A new report from the Australian Institute of Health and Welfare (AIHW) shows that tobacco, alcohol and illicit drug use all fell between 2004 and 2007, but some results are still concerning, especially for teenagers and young people.
The 2007 National Drug Strategy Household Survey: first results report shows that the proportion of the population aged 14 years or older who smoked daily declined from 17.4% to 16.6% between 2004 and 2007.
'This is one of the lowest daily smoking rates in the world,' said AIHW spokesperson Mark Cooper-Stanbury.
Recent cannabis use dropped significantly from 11.3% to 9.1%, and a decline in methamphetamine use, from 3.2% to 2.3%, was also seen.
The survey findings suggest that there has been no increase in the use of crystal methamphetamine-or 'ice'-in contrast to the general perception.
'However, since the last survey, the proportion of both men and women reporting recent cocaine use has increased, but more so for men-from 1.3% to 2.2%,' he said.
The report also raises concerns regarding Australia's youth.
Around one-quarter of teenagers put themselves at risk of short-term alcohol-related harm at least once a month.
'The proportion was higher among females (28.3%) than males (24.5%),' said Mr Cooper-Stanbury.

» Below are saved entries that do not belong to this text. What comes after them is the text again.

MapMan bin: Protein biosynthesis > organelle translation machineries > mitochondrial ribosome > large subunit proteome > mtRPL11 component
Species: Chondrus crispus
Database: MapMan bin assignment (Mercator4 X4, Ensembl Plants 39)
Identifier: 17.6.1.1.11
Parent terms: is a Protein biosynthesis > organelle translation machineries > mitochondrial ribosome > large subunit proteome

Genes assigned to this bin (1):
- CHC_T00000267001 (hypothetical protein)
Further reactions:
(S)-1-Pyrroline-5-carboxylate <=> L-Proline. L-Proline + NAD+ <=> (S)-1-Pyrroline-5-carboxylate + NADH + H+ (R01248, EC 1.5.1.2). Catalysed by pyrroline-5-carboxylate reductase: WJ16_03255.
4-Guanidinobutanamide => 4-Guanidinobutanoate. 4-Guanidinobutanamide + H2O <=> 4-Guanidinobutanoate + Ammonia (R03180, EC 3.5.1.4). Catalysed by amidase: WJ16_00985, WJ16_13660, WJ16_18450, WJ16_21695, WJ16_22195, WJ16_27910.
4-Guanidinobutanoate <=> 4-Aminobutanoate. 4-Guanidinobutanoate + H2O <=> 4-Aminobutanoate + Urea (R01990, EC 3.5.3.7). Catalysed by guanidinobutyrase: WJ16_21170, WJ16_30915.
4-Aminobutyraldehyde => 4-Aminobutanoate. 4-Aminobutyraldehyde + NADP+ + H2O <=> 4-Aminobutanoate + NADPH + H+ (R01986, EC 1.2.1.3). Catalysed by aldehyde dehydrogenase (NAD+): WJ16_08955, WJ16_12450, WJ16_19400, WJ16_19460, WJ16_21300, WJ16_26300.
4-Aminobutyraldehyde => 4-Aminobutanoate. 4-Aminobutyraldehyde + NAD+ + H2O <=> 4-Aminobutanoate + NADH + H+ (R02549, EC 1.2.1.3). Catalysed by aldehyde dehydrogenase (NAD+): WJ16_08955, WJ16_12450, WJ16_19400, WJ16_19460, WJ16_21300, WJ16_26300.
Putrescine => N-Acetylputrescine. Acetyl-CoA + Putrescine <=> CoA + N-Acetylputrescine (R01154, EC 2.3.1.57). Catalysed by diamine N-acetyltransferase: WJ16_16025.
Putrescine => 4-Aminobutyraldehyde. Putrescine + Pyruvate <=> 4-Aminobutyraldehyde + L-Alanine (R08714, EC 2.6.1.113). Catalysed by putrescine---pyruvate transaminase: WJ16_11150, WJ16_15185, WJ16_16575, WJ16_28500.
Creatinine => N-Methylhydantoin. Creatinine + H2O <=> N-Methylhydantoin + Ammonia (R02922, EC 3.5.4.21). Catalysed by cytosine/creatinine deaminase: WJ16_25675.
L-Glutamate 5-semialdehyde => L-Glutamate. L-Glutamate 5-semialdehyde + NAD+ + H2O <=> L-Glutamate + NADH + H+ (R00245, EC 1.2.1.88). Catalysed by RHH-type transcriptional regulator, proline utilization regulon repressor / proline dehydrogenase / delta 1-pyrroline-5-carboxylate dehydrogenase: putA.
(S)-1-Pyrroline-5-carboxylate => L-Glutamate. (S)-1-Pyrroline-5-carboxylate + NAD+ + 2 H2O <=> L-Glutamate + NADH + H+ (R00707, EC 1.2.1.88). Catalysed by RHH-type transcriptional regulator, proline utilization regulon repressor / proline dehydrogenase / delta 1-pyrroline-5-carboxylate dehydrogenase: putA.
L-1-Pyrroline-3-hydroxy-5-carboxylate => Hydroxyproline. Hydroxyproline + NAD+ <=> L-1-Pyrroline-3-hydroxy-5-carboxylate + NADH + H+ (R03291, EC 1.5.1.2). Catalysed by pyrroline-5-carboxylate reductase: WJ16_03255.
L-1-Pyrroline-3-hydroxy-5-carboxylate => Hydroxyproline. Hydroxyproline + NADP+ <=> L-1-Pyrroline-3-hydroxy-5-carboxylate + NADPH + H+ (R03293, EC 1.5.1.2). Catalysed by pyrroline-5-carboxylate reductase: WJ16_03255.
L-4-Hydroxyglutamate semialdehyde => L-erythro-4-Hydroxyglutamate. L-erythro-4-Hydroxyglutamate + NADH + H+ <=> L-4-Hydroxyglutamate semialdehyde + NAD+ + H2O (R05051, EC 1.2.1.88). Catalysed by RHH-type transcriptional regulator, proline utilization regulon repressor / proline dehydrogenase / delta 1-pyrroline-5-carboxylate dehydrogenase: putA.
L-erythro-4-Hydroxyglutamate => (4R)-4-Hydroxy-2-oxoglutarate. L-erythro-4-Hydroxyglutamate + 2-Oxoglutarate <=> (4R)-4-Hydroxy-2-oxoglutarate + L-Glutamate (R05052, EC 2.6.1.1). Catalysed by aspartate aminotransferase: WJ16_18635.
L-erythro-4-Hydroxyglutamate => (4R)-4-Hydroxy-2-oxoglutarate. D-Aspartate + (4R)-4-Hydroxy-2-oxoglutarate <=> Oxaloacetate + L-erythro-4-Hydroxyglutamate (R05053, EC 2.6.1.21). Catalysed by D-alanine transaminase: WJ16_14715.
L-1-Pyrroline-3-hydroxy-5-carboxylate => L-erythro-4-Hydroxyglutamate. L-1-Pyrroline-3-hydroxy-5-carboxylate + NAD+ + 2 H2O <=> L-erythro-4-Hydroxyglutamate + NADH + H+ (R04444, EC 1.2.1.88). Catalysed by RHH-type transcriptional regulator, proline utilization regulon repressor / proline dehydrogenase / delta 1-pyrroline-5-carboxylate dehydrogenase: putA.
L-1-Pyrroline-3-hydroxy-5-carboxylate => L-erythro-4-Hydroxyglutamate. L-1-Pyrroline-3-hydroxy-5-carboxylate + NADP+ + 2 H2O <=> L-erythro-4-Hydroxyglutamate + NADPH + H+ (R04445, EC 1.2.1.88). Catalysed by RHH-type transcriptional regulator, proline utilization regulon repressor / proline dehydrogenase / delta 1-pyrroline-5-carboxylate dehydrogenase: putA.
L-Proline <=> D-Proline (R01255, EC 5.1.1.4). Catalysed by proline racemase: WJ16_25805.
1-Pyrroline-2-carboxylate => L-Proline. L-Proline + NAD+ <=> 1-Pyrroline-2-carboxylate + NADH + H+ (R01246, EC 1.5.1.1). Catalysed by 1-piperideine-2-carboxylate/1-pyrroline-2-carboxylate reductase [NAD(P)H]: WJ16_25790.
1-Pyrroline-2-carboxylate => L-Proline. L-Proline + NADP+ <=> 1-Pyrroline-2-carboxylate + NADPH + H+ (R01249, EC 1.5.1.1). Catalysed by 1-piperideine-2-carboxylate/1-pyrroline-2-carboxylate reductase [NAD(P)H]: WJ16_25790.
L-Ornithine <=> L-Proline. L-Ornithine <=> L-Proline + Ammonia (R00671, EC 4.3.1.12). Catalysed by ornithine cyclodeaminase: WJ16_22040.
Peptide => L-Proline. Peptide + H2O <=> L-Proline + Peptide (R00135, EC 3.4.11.5). Catalysed by proline iminopeptidase: WJ16_24655, WJ16_30205.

'The report also showed 16-17-year-old females were almost twice as likely to be daily smokers (7.4%) as their male counterparts (4.1%), although both of these figures dropped by about half from the previous survey,' he said.
As with past surveys, this report shows the most commonly-reported illicit drugs used in the previous 12 months were cannabis, ecstasy, pain killers used for non-medical purposes, and methamphetamine.
The general decreases between 2004 and 2007 in illicit drug use over the past 12 months were even more marked for 14-30-year-olds.
Decreases for teenagers in the use of any illicit drug were from 20.9% to 15.6% for males, and 21.8% to 17.7% for females.
The 2007 National Drug Strategy Household Survey was conducted between July and November 2007, and included over 23,000 Australians aged 12 years or older. Most of the analysis in the report is based on the population aged 14 years or older.